Integrating Results And Coverage From Simulation And Formal
By Tom Anderson, Semiconductor Engineering
Not so long ago, formal verification was considered an exotic technology used only by specialists for specific verification challenges such as cache coherency. As chips have grown ceaselessly in size and complexity, the traditional verification method of simulation could not keep pace. The task of generating and running enough tests consumed enormous resources in terms of engineers, simulation licenses, and servers. Yet even unlimited simulation capability provided no guarantee of functional correctness. Constrained-random simulation, by its very nature, is probabilistic and has little chance of exercising enough of the design to find deep, corner-case bugs.

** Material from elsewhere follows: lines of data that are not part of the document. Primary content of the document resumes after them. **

Mixed, incl. Endoplasmic reticulum membrane fusion, and TB2/DP1, HVA22 family: DVH24_027532, DVH24_037181, DVH24_025178, DVH24_012389, DVH24_023809, DVH24_040421, DVH24_040799, DVH24_040718, DVH24_005238, DVH24_003384, DVH24_026937, DVH24_022126, DVH24_000398, DVH24_042298, DVH24_000360, DVH24_032069, DVH24_008854, DVH24_008493, DVH24_011085, DVH24_011118, DVH24_011076, DVH24_011086, DVH24_004148, DVH24_025736, DVH24_023235
Endoplasmic reticulum membrane fusion, and TB2/DP1, HVA22 family: DVH24_027532, DVH24_037181, DVH24_023809, DVH24_040421, DVH24_040799, DVH24_040718, DVH24_022126, DVH24_000398, DVH24_000360, DVH24_032069, DVH24_008854, DVH24_008493, DVH24_011085, DVH24_011118, DVH24_011076, DVH24_011086
Mixed, incl. Endoplasmic reticulum membrane fusion, and TB2/DP1, HVA22 family: DVH24_023809, DVH24_040421, DVH24_040799, DVH24_040718, DVH24_022126, DVH24_000398, DVH24_000360, DVH24_032069, DVH24_008854, DVH24_008493, DVH24_011118
Chloroplast thylakoid membrane protein complex, and TB2/DP1, HVA22 family: DVH24_012389, DVH24_003384, DVH24_026937, DVH24_004148, DVH24_025736
Mixed, incl. Negative regulation of hormone metabolic process, and Auxin binding: DVH24_025097, DVH24_029900, DVH24_016653, DVH24_016735, DVH24_041056, DVH24_004591, DVH24_033597, DVH24_011794, DVH24_001544, DVH24_026447
Auxin binding, and TB2/DP1, HVA22 family: DVH24_029900, DVH24_016653, DVH24_016735, DVH24_033597, DVH24_026447
Mixed, incl. Interferon gamma signaling, and Endoplasmic reticulum tubular network organization: DVH24_037349, DVH24_012990, DVH24_019376, DVH24_019254, DVH24_039378, DVH24_029722, DVH24_039824, DVH24_036807, DVH24_027021, DVH24_027020, DVH24_041765, DVH24_016885, DVH24_017276, DVH24_034535, DVH24_020993, DVH24_020578, DVH24_033404, DVH24_020989, DVH24_033402, DVH24_009918, DVH24_036020, DVH24_001362, DVH24_002912, DVH24_039125, DVH24_006523, DVH24_038196, DVH24_006301, DVH24_039126
Mixed, incl. Interferon gamma signaling, and Endoplasmic reticulum tubular network organization: DVH24_037349, DVH24_012990, DVH24_019254, DVH24_039378, DVH24_029722, DVH24_039824, DVH24_036807, DVH24_027021, DVH24_027020, DVH24_041765, DVH24_017276, DVH24_034535, DVH24_020993, DVH24_033404, DVH24_020989, DVH24_033402, DVH24_009918, DVH24_036020, DVH24_001362, DVH24_002912, DVH24_039125, DVH24_006523, DVH24_039126
Mixed, incl. Endoplasmic reticulum tubular network organization, and Interferon gamma signaling: DVH24_037349, DVH24_012990, DVH24_019254, DVH24_039378, DVH24_029722, DVH24_039824, DVH24_027021, DVH24_027020, DVH24_017276, DVH24_034535, DVH24_020993, DVH24_033404, DVH24_033402, DVH24_009918, DVH24_036020, DVH24_001362, DVH24_039125, DVH24_039126
Mixed, incl. Memory, and Maspardin: DVH24_019254, DVH24_039378, DVH24_029722, DVH24_017276, DVH24_034535, DVH24_033404, DVH24_033402, DVH24_036020, DVH24_001362, DVH24_039125, DVH24_039126
Memory, and Spartin-like: DVH24_039378, DVH24_029722, DVH24_034535, DVH24_033402, DVH24_001362, DVH24_039126
Endoplasmic reticulum tubular network organization, and Guanylate-binding protein, C-terminal domain: DVH24_037349, DVH24_012990, DVH24_039824, DVH24_020993, DVH24_009918
Mixed, incl. F-box protein FBS1-like, and Beta-galactosidase jelly roll domain: DVH24_029705, DVH24_034205, DVH24_036400, DVH24_003413, DVH24_017126, DVH24_032637, DVH24_024472, DVH24_024537, DVH24_011597, DVH24_011406, DVH24_014971, DVH24_004185, DVH24_018466, DVH24_022811, DVH24_014600, DVH24_018957, DVH24_018956
Mixed, incl. F-box protein FBS1-like: DVH24_029705, DVH24_036400, DVH24_024472, DVH24_011406, DVH24_014971, DVH24_018466
Mixed, incl. Site of double-strand break, and Cyclophilin-RNA interacting protein: DVH24_025385, DVH24_005734, DVH24_009964, DVH24_010494, DVH24_010495, DVH24_010490, DVH24_010842
Mostly uncharacterized, incl. cAMP binding: DVH24_024537, DVH24_004185, DVH24_022811, DVH24_014600, DVH24_018957, DVH24_018956
Mixed, incl. Positive regulation of cell population proliferation, and G-box binding protein MFMR: DVH24_030889, DVH24_007603, DVH24_025168, DVH24_012549, DVH24_029901, DVH24_019172, DVH24_019491, DVH24_040303, DVH24_040088, DVH24_041106, DVH24_034946, DVH24_005579, DVH24_005578, DVH24_028632, DVH24_028631, DVH24_035354, DVH24_020067, DVH24_008229, DVH24_011242, DVH24_010419, DVH24_030611, DVH24_011236, DVH24_000828, DVH24_018039, DVH24_026446, DVH24_022870
Mixed, incl. Positive regulation of cell population proliferation, and SCF-dependent proteasomal ubiquitin-dependent protein catabolic process: DVH24_007603, DVH24_012549, DVH24_019172, DVH24_034946, DVH24_005579, DVH24_005578, DVH24_028632, DVH24_028631, DVH24_020067, DVH24_010419, DVH24_022870
Mixed, incl. Kelch-type beta propeller, and Protein of unknown function (DUF295): DVH24_012549, DVH24_019172, DVH24_034946, DVH24_028631, DVH24_020067, DVH24_010419
Mixed, incl. G-box binding protein MFMR, and Protein C2-DOMAIN ABA-RELATED: DVH24_030889, DVH24_025168, DVH24_029901, DVH24_019491, DVH24_040088, DVH24_041106, DVH24_035354, DVH24_008229, DVH24_011242, DVH24_030611, DVH24_011236, DVH24_026446
G-box binding protein MFMR, and Protein C2-DOMAIN ABA-RELATED: DVH24_030889, DVH24_029901, DVH24_019491, DVH24_035354, DVH24_030611, DVH24_026446
B3 domain-containing transcription factor LEC2-like, and Leucine-rich repeat, cysteine-containing subtype: DVH24_025168, DVH24_040088, DVH24_008229, DVH24_011242, DVH24_011236
Mixed, incl. Endoplasmic reticulum localization, and Bile acid and bile salt metabolism: DVH24_028276, DVH24_027455, DVH24_025563, DVH24_012754, DVH24_033733, DVH24_018977, DVH24_042682, DVH24_001632, DVH24_040593, DVH24_041436, DVH24_035019, DVH24_004426, DVH24_040950, DVH24_003542, DVH24_036704, DVH24_032919, DVH24_013128, DVH24_017118, DVH24_034728, DVH24_034770, DVH24_000326, DVH24_006843, DVH24_032344, DVH24_032238, DVH24_032598, DVH24_014046, DVH24_023852, DVH24_035834, DVH24_035934, DVH24_008603, DVH24_010185, DVH24_008572, DVH24_008602, DVH24_030430, DVH24_035969, DVH24_010107, DVH24_001123, DVH24_001401, DVH24_001108, DVH24_001418, DVH24_004121, DVH24_026755, DVH24_017671, DVH24_004317, DVH24_038629, DVH24_025894, DVH24_025962, DVH24_025977, DVH24_005364, DVH24_026319
Mixed, incl. Endoplasmic reticulum localization, and Bile acid and bile salt metabolism: DVH24_028276, DVH24_027455, DVH24_025563, DVH24_012754, DVH24_033733, DVH24_018977, DVH24_042682, DVH24_040593, DVH24_041436, DVH24_035019, DVH24_004426, DVH24_040950, DVH24_003542, DVH24_036704, DVH24_032919, DVH24_017118, DVH24_034728, DVH24_034770, DVH24_000326, DVH24_006843, DVH24_032344, DVH24_032238, DVH24_014046, DVH24_023852, DVH24_035834, DVH24_035934, DVH24_010185, DVH24_030430, DVH24_035969, DVH24_001123, DVH24_001401, DVH24_001108, DVH24_001418, DVH24_004121, DVH24_026755, DVH24_004317, DVH24_038629, DVH24_025894, DVH24_025962, DVH24_025977, DVH24_005364, DVH24_026319
Endoplasmic reticulum localization, and Bile acid and bile salt metabolism: DVH24_028276, DVH24_025563, DVH24_033733, DVH24_018977, DVH24_042682, DVH24_041436, DVH24_035019, DVH24_004426, DVH24_040950, DVH24_003542, DVH24_036704, DVH24_032919, DVH24_017118, DVH24_034770, DVH24_006843, DVH24_032344, DVH24_032238, DVH24_014046, DVH24_023852, DVH24_035834, DVH24_035934, DVH24_035969, DVH24_001123, DVH24_001401, DVH24_001418, DVH24_004121, DVH24_026755, DVH24_004317, DVH24_038629, DVH24_025962, DVH24_025977, DVH24_005364, DVH24_026319
Endoplasmic reticulum localization, and Bile acid and bile salt metabolism: DVH24_028276, DVH24_025563, DVH24_033733, DVH24_042682, DVH24_041436, DVH24_035019, DVH24_004426, DVH24_040950, DVH24_003542, DVH24_036704, DVH24_032919, DVH24_017118, DVH24_006843, DVH24_032344, DVH24_032238, DVH24_014046, DVH24_035834, DVH24_035934, DVH24_035969, DVH24_001401, DVH24_001418, DVH24_004121, DVH24_026755, DVH24_004317, DVH24_038629, DVH24_025962, DVH24_025977
Bile acid and bile salt metabolism, and Endoplasmic reticulum localization: DVH24_028276, DVH24_033733, DVH24_042682, DVH24_041436, DVH24_004426, DVH24_003542, DVH24_036704, DVH24_032919, DVH24_017118, DVH24_006843, DVH24_014046, DVH24_035934, DVH24_035969, DVH24_001401, DVH24_001418, DVH24_026755, DVH24_004317, DVH24_038629, DVH24_025962, DVH24_025977
Bile acid and bile salt metabolism, and Vesicle-associated membrane-protein-associated protein: DVH24_042682, DVH24_004426, DVH24_003542, DVH24_014046, DVH24_035969, DVH24_001418, DVH24_004317, DVH24_038629
Bile acid and bile salt metabolism, and Endoplasmic reticulum localization: DVH24_028276, DVH24_033733, DVH24_041436, DVH24_032919, DVH24_025962
Pathway: Cell cycle - Pangasianodon hypophthalmus (striped catfish)
KEGG pathway phyp04110
Organism: Pangasianodon hypophthalmus (striped catfish) (Eukaryotes > Animals > Fishes > Siluriformes)
Class: Cellular Processes > Cell growth and death

Mitotic cell cycle progression is accomplished through a reproducible sequence of events, DNA replication (S phase) and mitosis (M phase) separated temporally by gaps known as G1 and G2 phases. Cyclin-dependent kinases (CDKs) are key regulatory enzymes, each consisting of a catalytic CDK subunit and an activating cyclin subunit. CDKs regulate the cell's progression through the phases of the cell cycle by modulating the activity of key substrates. Downstream targets of CDKs include transcription factor E2F and its regulator Rb. Precise activation and inactivation of CDKs at specific points in the cell cycle are required for orderly cell division. Cyclin-CDK inhibitors (CKIs), such as p16Ink4a, p15Ink4b, p27Kip1, and p21Cip1, are involved in the negative regulation of CDK activities, thus providing a pathway through which the cell cycle is negatively regulated. Eukaryotic cells respond to DNA damage by activating signaling pathways that promote cell cycle arrest and DNA repair. In response to DNA damage, the checkpoint kinase ATM phosphorylates and activates Chk2, which in turn directly phosphorylates and activates p53 tumor suppressor protein. p53 and its transcriptional targets play an important role in both G1 and G2 checkpoints. ATR-Chk1-mediated protein degradation of Cdc25A protein phosphatase is also a mechanism conferring intra-S-phase checkpoint activation.

## Interactions and regulation (reference wiring, genes placed by orthology)
- gsk3bb/gsk3ba inhibits ccnd1 group (ccnd1, ccndx, ccnd2a, ccnd2b, ccnd3) by phosphorylation.
- The complex of rbl1 + e2f4/e2f5 + tfdp1b/tfdp1a/tfdp2 represses expression of mycb/myca.
- mycb/myca inhibits zbtb17.
- zbtb17 induces expression of cdkn2.
- cdkn2 inhibits the complex of cdk21/cdk6/113525662 [CDK4] + ccnd1 group.
- The complex of cdk21/cdk6/113525662 [CDK4] + ccnd1 group inhibits rbl1/rbl2 and rb1 by phosphorylation.
- rbl1/rbl2 dissociates from the complex of tfdp1b/tfdp1a/tfdp2 + e2f4/e2f5.
- rb1 dissociates from the complex of tfdp1b/tfdp1a/tfdp2 + e2f1/e2f2/e2f3.
- The complex of tfdp1b/tfdp1a/tfdp2 + e2f1/e2f2/e2f3 induces expression of ccne1/ccne2/113536206 [CCNE].
- The complex of smad10a/smad10b/smad4a + smad2/smad3b/smad3a induces expression of cdkn2 and cdkn1a/cdkn1d.
- The complex of smad10a/smad10b/smad4a + smad2/smad3b/smad3a represses expression of mycb/myca.
- cdkn1a/cdkn1d inhibits the complex of cdk21/cdk6/113525662 [CDK4] + ccnd1 group, the complex of cdk2 + ccne1/ccne2/113536206 [CCNE] and the complex of cdk2 + ccna2/ccna1.
- The complex of cdk2 + ccne1/ccne2/113536206 [CCNE] inhibits cdkn1ba/cdkn1cb/cdkn1ca and rb1 by phosphorylation.
- cdkn1ba/cdkn1cb/cdkn1ca binds the complex of cdk21/cdk6/113525662 [CDK4] + ccnd1 group.
- cdkn1ba/cdkn1cb/cdkn1ca inhibits the complex of cdk2 + ccna2/ccna1.
- The complex of cdk2 + ccna2/ccna1 inhibits cdc6, rb1, e2f1/e2f2/e2f3 and fzr1b/fzr1a/113533546 [CDH1] by phosphorylation.
- tgfb1a group (tgfb1a, tgfb1b, tgfb2, tgfb5, tgfb3) indirectly activates smad2/smad3b/smad3a.
- The complex of skp1 group (skp1, cul1b, cul1a, rbx1) + skp2 inhibits cdkn1ba/cdkn1cb/cdkn1ca and cdkn1a/cdkn1d by ubiquitination.
- mdm2/113525266 [MDM2] inhibits rb1 and 113540585 [TP53].
- 113540585 [TP53] induces expression of cdkn1a/cdkn1d and gadd45ga group (gadd45ga, gadd45ab, gadd45aa, gadd45bb, gadd45ba, 113543337 [GADD45], 113543338 [GADD45]).
- gadd45ga group activates pcna.
- gadd45ga group inhibits ccnb1 group (ccnb1, ccnb2, ccnb3, 113541596 [CCNB3]).
- pcna inhibits the complex of cdk21/cdk6/113525662 [CDK4] + ccnd1 group.
- crebbpb group (crebbpb, ep300b, ep300a, crebbpa) activates 113540585 [TP53].
- prkdc activates 113540585 [TP53] by phosphorylation.
- atm activates 113540585 [TP53] and chek1/chek2 by phosphorylation.
- chek1/chek2 activates 113540585 [TP53] by phosphorylation.
- chek1/chek2 inhibits cdc25b by phosphorylation.
- cdc25b activates cdk1 by dephosphorylation.
- ttk activates mad1l1 by phosphorylation.
- mad1l1 activates mad2l1.
- cdkn2c inhibits the complex of cdk21/cdk6/113525662 [CDK4] + ccnd1 group.
- cdkn2d inhibits the complex of cdk21/cdk6/113525662 [CDK4] + ccnd1 group.
- bub1 binds bub3.
- ywhabl group (ywhabl, ywhaqa, ywhaz, ywhaqb, ywhaba, ywhae1, ywhag1, ywhag2, ywhah, 113533564 [YWHAB_Q_Z], 113531346 [YWHAE]) binds cdc25b.
- The complex of bub1bb + mad2l1 + bub3 inhibits anapc1 group (anapc1, anapc2, cdc27, anapc4, cdc16, cdc23, anapc10, anapc11, cdc26, anapc13, anapc15, anapc16).
- The complex of cdc20 + anapc1 group inhibits pttg1 by ubiquitination.
- The complex of cdc20 + anapc1 group indirectly activates the complex of fzr1b/fzr1a/113533546 [CDH1] + anapc1 group.
- pttg1 inhibits espl1.
- espl1 inhibits the complex of stag1b group (stag1b, stag2b, stag3, si:ch211-269e2.1) + rad21a/rad21l1/rad21b + smc1b/smc1a/113545567 [SMC1].
- The complex of fzr1b/fzr1a/113533546 [CDH1] + anapc1 group inhibits plk1 by ubiquitination.
- plk1 activates cdc25b by phosphorylation.
- plk1 inhibits pkmyt1 by phosphorylation.
- pkmyt1 inhibits cdk1 by phosphorylation.
- The complex of cdk7 + ccnh activates cdk1 and cdk2 by phosphorylation.
- The complex of cdk1 + ccna2/ccna1 phosphorylates rb1.
- The complex of cdk1 + ccnb1 group activates plk1 by phosphorylation.
- The complex of skp1 group + skp2 inhibits the complex of cdk2 + ccne1/ccne2/113536206 [CCNE] by ubiquitination.
- abl1 binds rb1.
- hdac1 binds rb1.
- wee1/wee2/113536768 [WEE1] inhibits cdk1 by phosphorylation.
- anapc1 group inhibits fzr1b/fzr1a/113533546 [CDH1].
- cdc14aa/cdc14ab/cdc14b activates the complex of fzr1b/fzr1a/113533546 [CDH1] + anapc1 group by dephosphorylation.
- 113540585 [TP53] represses expression of cdkn1a/cdkn1d.
Traes_5BL_64564B1BB, TRAES3BF092700020CFD_g, Traes_2DL_B574C3BD1, Traes_5BL_90FA336C8, TRAES3BF010300030CFD_g, Traes_5BL_2BF4E1C70, EPlTAEG00000003384, Traes_2AL_7D153BBBC, Traes_4DL_0E631805A, Traes_1BS_8BD3F7097, Traes_4AL_9EF43E451, Traes_3AL_832FDE0B1, EPlTAEG00000003882, Traes_2BS_7CBF55D5C, Traes_7BS_5BA8048BE, Traes_2DS_7953B370A, Traes_2BL_3DA258017, Traes_4DL_0AEC31110, TRAES3BF101400020CFD_g, Traes_3DL_7375E28E9, Traes_6BS_D285C4054, Traes_5DL_3D188C339, Traes_6AL_F33967739, EPlTAEG00000008242, Traes_7BL_530E9D7561,
Traes_2AS_18BA58F8D, Traes_6AL_0B7B07528, TRAES3BF066000010CFD_g, Traes_2BS_E84E87A7B, Traes_3AL_DC4AE8C53, Traes_2BL_1ADEB50A6, Traes_2AL_605C25CDF, Traes_3DS_8D5FB9E84, Traes_1BS_CC1B13C13, Traes_2BL_53D505B881, Traes_3AS_AA15BE055, Traes_7DL_6874E0AF7, Traes_5BS_EB8CF1AF21, Traes_5AS_E73817521, EPlTAEG00000010130, TRAES3BF082400060CFD_g, Traes_5DL_DE79437B6, EPlTAEG00000002372, Traes_2AS_630F9C17E, Traes_2BL_F8659E1AC, Traes_1DS_AE591F0C1, TRAES3BF039800010CFD_g, EPlTAEG00000004835, Traes_6AS_BBAFF4FEC, Traes_4BS_CF5BA0988,
Traes_4AS_174B77945, Traes_2AS_D32D110AF, Traes_4BL_C412880AE, Traes_5BL_0948B4BFA, Traes_2AL_6A59A31DB, Traes_2DS_9F6EA1670, Traes_3DS_5A3EE1394, Traes_1AS_EC8891094, Traes_6AL_7DD1D409A, Traes_4BL_CB7BBC8A1, Traes_3AS_3FB15CD54, Traes_5AL_60CD4808F, Traes_2AL_91E6A8ED6, Traes_2BL_C4FC7A0D1, Traes_5DS_5E18A0526, Traes_1DS_23F30242D, Traes_2AL_3E18AC376, Traes_5BL_B984B56DC, Traes_5BL_B978074E7, Traes_4AS_CF13CC74B, Traes_6BL_07BA4F991, Traes_2DS_625B3FD77, Traes_6AS_8DF9B5463, Traes_5AL_33C6EAA3A, Traes_4AL_A1A9045D1,
Traes_4AL_CAA85DA5F, Traes_4AL_2C1777AE2, Traes_3AS_85EDF1E0D, Traes_6AS_605685708, Traes_7BS_F0649F9071, Traes_1DS_275C61002, Traes_4BL_6EF5758BA, Traes_1BL_FF07CFCDF, Traes_2AL_45E1D3E52, Traes_1DL_612948031, Traes_5DL_2A452D09D, Traes_1DS_01A8F10B0, Traes_2DS_4925395EC, Traes_7BL_28C34BF1C, Traes_4BL_B4EEF0095, EPlTAEG00000003837, Traes_1DL_37B9C1613, Traes_5BL_EFE5243F4, Traes_7AS_5AA8F2F37, Traes_6DS_7088F2B17, Traes_6DL_D0AEBD742, Traes_7DL_749DF6429, EPlTAEG00000004688, Traes_5AL_BAEFEBC90, Traes_6AL_BA0836E9E,
Traes_3AS_E58E108F1, Traes_1AL_B6F7929B2, Traes_3AL_C0A34F32A, EPlTAEG00000006299, Traes_1BL_7C8D56CA8, Traes_2AL_512336834, Traes_7DL_15F7E3646, Traes_1BS_A6CD7F6E9, Traes_1AL_D933CF49C, Traes_6BL_4704FF2B4, Traes_1BS_BD9F012EB, TRAES3BF075100060CFD_g, Traes_1BS_7F56C8B50, Traes_5DL_E4CC7D23D, TRAES3BF035400030CFD_g, Traes_7AL_0EF508307, Traes_5BS_24E6B4649, TRAES3BF013300030CFD_g, Traes_5DL_9E57D5944, Traes_5BL_CF41A0816, Traes_3DS_EF958F055, TRAES3BF057600050CFD_g, Traes_3DS_956DCAB38, EPlTAEG00000004271, Traes_7DS_90B21E656,
Traes_1AL_ED72E167A, Traes_2AS_0CA29A19C, Traes_1BL_A93F9F079, Traes_2DL_4117607BD, Traes_7BS_6D0676F00, Traes_5BL_F1C371F46, EPlTAEG00000008411, TRAES3BF108600040CFD_g, Traes_2AL_25382F498, Traes_4BL_2B17F465A, Traes_4BS_3CA3948CC, Traes_2BL_BEDBF4677, Traes_4DL_D5EF79E9E, Traes_2AL_A26170C43, Traes_5DS_5836B48BE, Traes_2AS_053ABFBAC, Traes_5DL_206E807A4, Traes_6DS_4B3B4FE8F, Traes_2DS_97E3E7CFC, Traes_2DS_DE614F3B0, Traes_2BL_5880DAAC3, Traes_7AS_F4277987D, Traes_2DL_0B54293DE, Traes_4AL_E44C6DAD4, TRAES3BF007300280CFD_g,
Isomerases: intramolecular oxidoreductases (EC 5.3) in the metabolic network seed_Seed214092_1 of Yersinia pestis

- hydroxypyruvate aldose-ketose-isomerase (rxn01015): 3-hydroxypyruvate <=> 2-hydroxy-3-oxopropanoate [cytoplasm]. Genes: peg.1353. EC 5.3.1.22
- N-(5-Phospho-beta-D-ribosyl)anthranilate ketol-isomerase (rxn02508): 1-(2-carboxyphenylamino)-1-deoxy-D-ribulose 5-phosphate <=> N-(5-phospho-beta-D-ribosyl)anthranilate [cytoplasm]. Genes: peg.2262. EC 5.3.1.24
- N-(5'-Phospho-D-ribosylformimino)-5-amino-1- (5''-phospho-D-ribosyl)-4-imidazolecarboxamide ketol-isomerase (rxn03175): 1-(5-phospho-beta-D-ribosyl)-5-[(5-phospho-beta-D-ribosylamino)methylideneamino]imidazole-4-carboxamide <=> 5-[(5-phospho-1-deoxy-D-ribulos-1-ylimino)methylamino]-1-(5-phospho-beta-D-ribosyl)imidazole-4-carboxamide [cytoplasm]. Genes: peg.1646. EC 5.3.1.16
- D-Galacturonate aldose-ketose-isomerase (rxn01457): beta-D-galacturonate <=> keto-D-tagaturonate [cytoplasm]. Genes: peg.737. EC 5.3.1.12
- L-Rhamnose ketol-isomerase (rxn01761): L-rhamnulose <=> L-rhamnopyranose [cytoplasm]. Genes: peg.495. EC 5.3.1.14
- D-glycero-beta-D-manno-heptose-7-phosphate aldose-ketose-isomerase (rxn03917): D-glycero-beta-D-manno-heptose 7-phosphate <=> D-sedoheptulose 7-phosphate [cytoplasm]. Genes: peg.3523 or peg.3231. EC 5.3.1.28
- D-glucuronate aldose-ketose-isomerase (rxn01080): D-glucuronate + H(+) <=> beta-D-fructuronic acid [cytoplasm]. Genes: peg.737. EC 5.3.1.12
- 5-Deoxy-glucuranate isomerase (rxn12146): DKH <=> 5-deoxy-D-glucuronate [cytoplasm]. Genes: peg.2629. EC 5.3.1.-
- D-ribose-5-phosphate aldose-ketose-isomerase (rxn00777): alpha-D-ribofuranose 5-phosphate <=> D-ribulose 5-phosphate + 2 H(+) [cytoplasm]. Genes: peg.1049 or peg.1404 or peg.3332. EC 5.3.1.6
- alpha-D-Glucose 6-phosphate ketol-isomerase (rxn01977): beta-D-glucose 6-phosphate <=> D-glucose 6-phosphate [cytoplasm]. Genes: peg.3685. EC 5.3.1.9
- beta-D-Glucose 6-phosphate ketol-isomerase (rxn02380): beta-D-glucose 6-phosphate <=> beta-D-fructose 6-phosphate [cytoplasm]. Genes: peg.3685. EC 5.3.1.9
- D-xylose aldose-ketose-isomerase (rxn01044): D-xylose <=> alpha-D-xylulofuranose [cytoplasm]. Genes: peg.3987. EC 5.3.1.5
- D-glucose-6-phosphate aldose-ketose-isomerase (rxn00558): beta-D-fructose 6-phosphate <=> D-glucose 6-phosphate [cytoplasm]. Genes: peg.3685. EC 5.3.1.9
- D-arabinose-5-phosphate aldose-ketose-isomerase (rxn01117): D-arabinose 5-phosphate <=> D-ribulose 5-phosphate [cytoplasm]. Genes: peg.3550. EC 5.3.1.13
- D-glyceraldehyde-3-phosphate aldose-ketose-isomerase (rxn00747): D-glyceraldehyde 3-phosphate <=> dihydroxyacetone phosphate [cytoplasm]. Genes: peg.265. EC 5.3.1.1
- D-glucose aldose-ketose-isomerase (rxn00223): D-glucose <=> D-fructose [cytoplasm]. Genes: peg.3987. EC 5.3.1.5
- L-Arabinose aldose-ketose-isomerase (rxn01292): L-arabinose <=> beta-L-ribulofuranose [cytoplasm]. Genes: peg.2306. EC 5.3.1.4
- 5-Carboxymethyl-2-hydroxymuconate delta2,delta4-2-oxo,delta3-isomerase (rxn03040): 5-oxopent-3-ene-1,2,5-tricarboxylic acid <=> (3E,5R)-5-carboxy-2-oxohept-3-enedioate + 3 H(+) [cytoplasm]. Genes: peg.1848. EC 5.3.3.10
- D-mannose-6-phosphate aldose-ketose-isomerase (rxn00559): beta-D-fructose 6-phosphate <=> alpha-D-mannose 6-phosphate [cytoplasm]. Genes: peg.2316. EC 5.3.1.8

For these reasons, verification engineers turned increasingly to formal. They highly value the ability to exercise 100% of design behavior, find obscure bugs, and prove mathematically that no bugs remain. Today, virtually every chip development team makes at least some use of formal techniques. Applications (“apps”) handle many common verification tasks automatically, standardized assertion languages provide portability across tools, formal engines (“solvers”) are more powerful, and debug tools have improved. Methodologies provide guidance and give even new users the confidence to be successful.
Despite all this progress, there was an important aspect of using formal that was not well addressed until recently: integration of its results and coverage metrics with those from simulation. A unified view of verification status is essential for engineering leads and project managers. They need to account for the effort expended on formal verification using measures and methods familiar from the simulation domain. Adopting formal enables more complete verification and reduces overall verification effort. Managers making decisions on tools and methodologies look for proof of these benefits.